Hello friends! Before I share a few comments today, I wanted to share this great Daily Prayer for You from Sunday, October 11th... This REALLY resonated with me...
"God is love. Whoever lives in love lives in God, and God in him. In this way, love is made complete among us so that we will have confidence on the day of judgment, because in this world we are like him. There is no fear in love. But perfect love drives out fear, because fear has to do with punishment. The one who fears is not made perfect in love." 1 John 4:16-18 NIV
Loving and merciful God, I lift up to you today all who feel overwhelmed, anxious, and afraid of failure. I pray Lord, you would open their eyes and their hearts to reveal to them the priorities of your kingdom. As they see all that is before them to do today, may they hear your words and remember that the greatest assignment they have on earth is not to learn to do tasks well, but to learn to love well.

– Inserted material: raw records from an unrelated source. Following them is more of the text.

ZMYM3
Organism: Homo sapiens
Evidence: text mining, prediction, high-throughput screens or automatic expansion of pathway diagrams; not curated as such by hand
Identifier: Q14202
Protein name: Zinc finger MYM-type protein 3

Text-mined or predicted regulation:
GSK3B (Glycogen synthase kinase-3 beta) acts on ZMYM3 [NetworKIN; PMID 17570479]
MAPK3 (Mitogen-activated protein kinase 3) acts on ZMYM3 [NetworKIN; PMID 17570479]
Transcription factors without a cited paper, each regulates transcription of ZMYM3: CTCF [PAZAR, DoRothEA confidence D]; STAT1 [HOCOMOCO, JASPAR, PAZAR, DoRothEA confidence C]; ZZZ3 [ReMap, DoRothEA confidence D]
Phosphorylation at Ser51 by CDK4 [PhosphoNetworks]; RPS6KA4 [PhosphoNetworks]; WEE1 [PhosphoNetworks]
Phosphorylation at Ser53 by RPS6KA4 [PhosphoNetworks]; WEE1 [PhosphoNetworks]
Phosphorylation at Thr62 by CLK2 [PhosphoNetworks]
Phosphorylation at Ser186 by CDK4 [PhosphoNetworks]
Phosphorylation at Ser192 by CDK4 [PhosphoNetworks]; RPS6KA4 [PhosphoNetworks]; WEE1 [PhosphoNetworks]
Phosphorylation at Ser194 by RPS6KA4 [PhosphoNetworks]; WEE1 [PhosphoNetworks]; PRKAA2 [PhosphoNetworks]
Phosphorylation at Ser214 by CDK4 [PhosphoNetworks]
Phosphorylation at Ser220 by RPS6KA4 [PhosphoNetworks]; WEE1 [PhosphoNetworks]; CLK2 [PhosphoNetworks]; STK17A [PhosphoNetworks]
Phosphorylation at Thr817 by CDK2 [KEA; PMID 17570479]; GSK3B [KEA; PMID 17570479]; MAPK3 [KEA; PMID 17570479]
# Chromatin organisation > DNA methylation > RNA-independent DNA methylation > BRAT1-BRP1 anti-silencing regulator complex > component BRP1

Organism: Cardamine hirsuta
Source: MapMan bin assignment (PLAZA 5.0)

Genes assigned to this bin (1):
- CARHR090100

Identifier: 12.5.2.6.2
Parent terms: is a Chromatin organisation > DNA methylation > RNA-independent DNA methylation > BRAT1-BRP1 anti-silencing regulator complex
One subsystem of AGORA2 Escherichia coli ERR2221221, a genome-scale metabolic model of Escherichia coli ERR2221221, version 2.01: 7 reactions and 9 genes.

1. 8-amino-7-oxononanoate synthase, EC 2.3.1.47
   L-alanine + H+ + Pimeloyl-CoA ⇌ 8-Amino-7-oxononanoate + CO2 + CoA  (cytosol)
   Genes: ERR2221221.contigs.RAST.CDS.1675

2. adenosylmethionine-8-amino-7-oxononanoate transaminase, EC 2.6.1.62
   8-Amino-7-oxononanoate + S-Adenosyl-L-methionine ⇌ S-Adenosyl-4-methylthio-2-oxobutanoate + 7,8-Diaminononanoate  (cytosol)
   Genes: ERR2221221.contigs.RAST.CDS.1677

3. dethiobiotin synthase, EC 6.3.3.3
   ATP + CO2 + 7,8-Diaminononanoate → ADP + Dethiobiotin + 3 H+ + phosphate  (cytosol)
   Genes: ERR2221221.contigs.RAST.CDS.4046 or ERR2221221.contigs.RAST.CDS.1673

4. Biotin synthase, EC 2.8.1.6
   S-Adenosyl-L-methionine + Dethiobiotin + Sulfur → Biotin + 5-Deoxyadenosine + H+ + L-methionine  (cytosol)
   Genes: ERR2221221.contigs.RAST.CDS.1676

5. Biotin sulfoxide reductase, EC 1.-.-.-
   d-biotin d-sulfoxide + H+ + NADH → Biotin + H2O + NAD+  (cytosol)
   Genes: ERR2221221.contigs.RAST.CDS.66

6. Biotin sulfoxide reductase, EC 1.-.-.-
   d-biotin d-sulfoxide + H+ + NADPH → Biotin + H2O + NADP+  (cytosol)
   Genes: ERR2221221.contigs.RAST.CDS.66

7. biotin-carboxyl-carrier-protein:carbon-dioxide ligase (ADP-forming)
   Holocarboxylase (biotin covalent bound to Lys residue of apoC) + ATP + Bicarbonate → ADP + Carboxybiotin-carboxyl-carrier protein + H+ + phosphate  (cytosol)
   Genes: ERR2221221.contigs.RAST.CDS.3153 and ERR2221221.contigs.RAST.CDS.3152 and unknown gene and ERR2221221.contigs.RAST.CDS.106

Subsystem: Biotin metabolism
Organism: Marchantia polymorpha
Source: MapMan bin assignment (MapMan store resource 538)

Genes assigned to this bin (1):
- yp_009479719.1

MapMan bin: Cellular respiration > oxidative phosphorylation > ATP synthase complex > peripheral MF1 subcomplex > subunit alpha
Identifier: 2.4.6.2.1
Parent terms: is a Cellular respiration > oxidative phosphorylation > ATP synthase complex > peripheral MF1 subcomplex
LOC107777656, LOC107777660, LOC107777668, LOC107777670, LOC107777680, LOC107777683, LOC107777685, LOC107777687, LOC107777691, LOC107777694, LOC107777697, LOC107777698, LOC107777713, LOC107777717, LOC107777719, LOC107777721, LOC107777724, LOC107777727, LOC107777733, LOC107777737, LOC107777750, LOC107777767, LOC107777778, LOC107777785, LOC107777787,
LOC107777790, LOC107777792, LOC107777794, LOC107777798, LOC107777807, LOC107777810, LOC107777813, LOC107777823, LOC107777828, LOC107777832, LOC107777838, LOC107777839, LOC107777850, LOC107777853, LOC107777863, LOC107777870, LOC107777889, LOC107777894, LOC107777895, LOC107777897, LOC107777899, LOC107777913, LOC107777917, LOC107777924, LOC107777929,
LOC107777931, LOC107777935, LOC107777936, LOC107777944, LOC107777946, LOC107777947, LOC107777958, LOC107777960, LOC107777979, LOC107777983, LOC107777987, LOC107777999, LOC107778002, LOC107778007, LOC107778016, LOC107778033, LOC107778034, LOC107778041, LOC107778042, LOC107778046, LOC107778055, LOC107778057, LOC107778058, LOC107778059, LOC107778062,
LOC107778066, LOC107778071, LOC107778080, LOC107778088, LOC107778090, LOC107778103, LOC107778124, LOC107778127, LOC107778130, LOC107778133, LOC107778138, LOC107778140, LOC107778143, LOC107778147, LOC107778149, LOC107778155, LOC107778159, LOC107778162, LOC107778165, LOC107778170, LOC107778171, LOC107778174, LOC107778177, LOC107778178, LOC107778179,
LOC107778190, LOC107778192, LOC107778200, LOC107778205, LOC107778208, LOC107778211, LOC107778221, LOC107778228, LOC107778229, LOC107778233, LOC107778235, LOC107778237, LOC107778240, LOC107778247, LOC107778253, LOC107778255, LOC107778263, LOC107778269, LOC107778271, LOC107778277, LOC107778281, LOC107778284, LOC107778290, LOC107778292, LOC107778299
Lipoprotein biosynthesis (signal peptide cleavage) in Centipeda periodontii DSM 2778

Class: Protein modification. Proteins placed by automatic annotation (unreviewed entries).

Other members. Genes: lspA (HMPREF9081_1078, F5RLE2)
Lipoprotein biosynthesis (signal peptide cleavage) in [Mannheimia] succiniciproducens MBEL55E

Class: Protein modification. Proteins placed by automatic annotation (unreviewed entries).

Other members. Genes: lspA (MS1750, Q65RQ3)
Lipoprotein biosynthesis (signal peptide cleavage) in Sphingomonas naasensis

Class: Protein modification. Proteins placed by automatic annotation (unreviewed entries).

Other members. Genes: lspA (E5A74_11945, A0A4S1WEI7)
Lipoprotein biosynthesis (signal peptide cleavage) in Rhabdobacter roseus

Class: Protein modification. Proteins placed by automatic annotation (unreviewed entries).

Other members. Genes: lspA (HNQ92_000534, A0A840TMF1)
Organism: Pseudidiomarina woesei. Proteins placed by automatic annotation (unreviewed entries).

Other members. Genes: lspA (Ga0061064_0042, A0A0K6GV95), lspA (Ga0061064_0779, A0A0K6GYJ9)

Pathway: lipoprotein biosynthesis (signal peptide cleavage) (protein modification) in Pseudidiomarina woesei.
Lipoprotein biosynthesis (signal peptide cleavage) in Phaeovibrio sulfidiphilus

Class: Protein modification. Proteins placed by automatic annotation (unreviewed entries).

Other members. Genes: lspA (IHV25_01930, A0A8J6YXC5)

Thank you Lord that we may have confidence today for our future day of judgment, that you who tests our hearts, (not our job performance) will teach us to live in love. May we work to please you today-surrender our task list and our fears of failure--lay our weakness before you and receive the strength of your love. In Jesus' name we pray, Amen.
"May the Lord make your love increase and overflow for each other and for everyone else, just as ours does for you. May he strengthen your hearts so that you will be blameless and holy in the presence of our God and Father when our Lord Jesus comes with all his holy ones." 1 Thessalonians 3:12-13 (NIV)
(1 Thessalonians 2:4; 1 John 4:12)
These Scriptures and this prayer have presented a real attitude-challenge for me since I read them Sunday. I can't say that I have completely surrendered my task list and fears of failure, but I have certainly been soul-searching about my fears, self doubt, and priorities. Being "self-employed" since mid February of this year has presented an awesome opportunity for creative freedom and exploration, but it has also presented an unexpected challenge: fear of failure. My shiny new studio provides a perfect place to create and is brimming with possibiities, I have stacks and stacks of notebooks from years of planning and dreaming as well as piles of magazines that are chock full of would-be wonderful ideas, I have TONS of awesome supplies, and I have the blessed gift of TIME, which I have never had in this much abundance before...so what's the problem? How come I haven't filled my new space at the shop with lots of awesome hand-crafted goodies? How come I haven't done one tenth of what I had planned to do by this point? What's wrong with me??
I can list reasons, challenges, and circumstances of everyday life that have played a part in the overall lack of productivity of late...all true and valid (continual rainy weather that ruins plans for spray-painting pieces outdoors, health scare involving my husband last week...all is well now, illustration work that needed to be done first), but really, when I am honest with myself, I see that I am actually crippled with doubts about my ability to create anything anyone would be interested in purchasing for their home or as a gift. I'm sure some of you are screaming at the screen saying "get over it...get on with it!!"...well, join the club :o) I feel completely self-indulgent and spoiled when I read these words that I am writing, but this is part of learning to be honest with myself and own up to my feelings. To get through this, I must take these fears and weaknesses to my Lord and lay them at His feet, and allow Him to fill me with His love and remind me of His priorities for me... So, I'm meditating on the Scriptures about love and fear and praying for divine inspiration and direction, and the ability to simply DO what I know He wants me to do...
I found the following entry in a journal that I wrote almost 10 years ago, and it is as true and applicable today as it was back then...
"But WHAT should I create? The eternal question....the answer lies not in "what" but in "why". The purpose must precede the product. Attempt to create much as you would with a friend or family member in mind. Strive to meet a need, offer encouragement, or share wisdom. The design and the medium will fall into place when you put purpose first!!"
So, I am off to the studio with a renewed vision and adjusted priorities. God's heart is always about people and His love for them, and He has lovingly reminded me of that today. So, my efforts will be along the line of "what would I make for Mom that would make her smile", or "how could I encourage my sweet friend today"...and then create accordingly. Forget about what I think will or won't sell...leave that up to the Lord. Get out of my head and lead with the heart and see what happens...
I'll let you know what we come up with...
Thanks for the freedom to share my heart with you...God is crazy about you and He has put that love for you in my heart too...and I am so very grateful that He has!! I hope you have a wonderfully productive week, with love as the first priority!!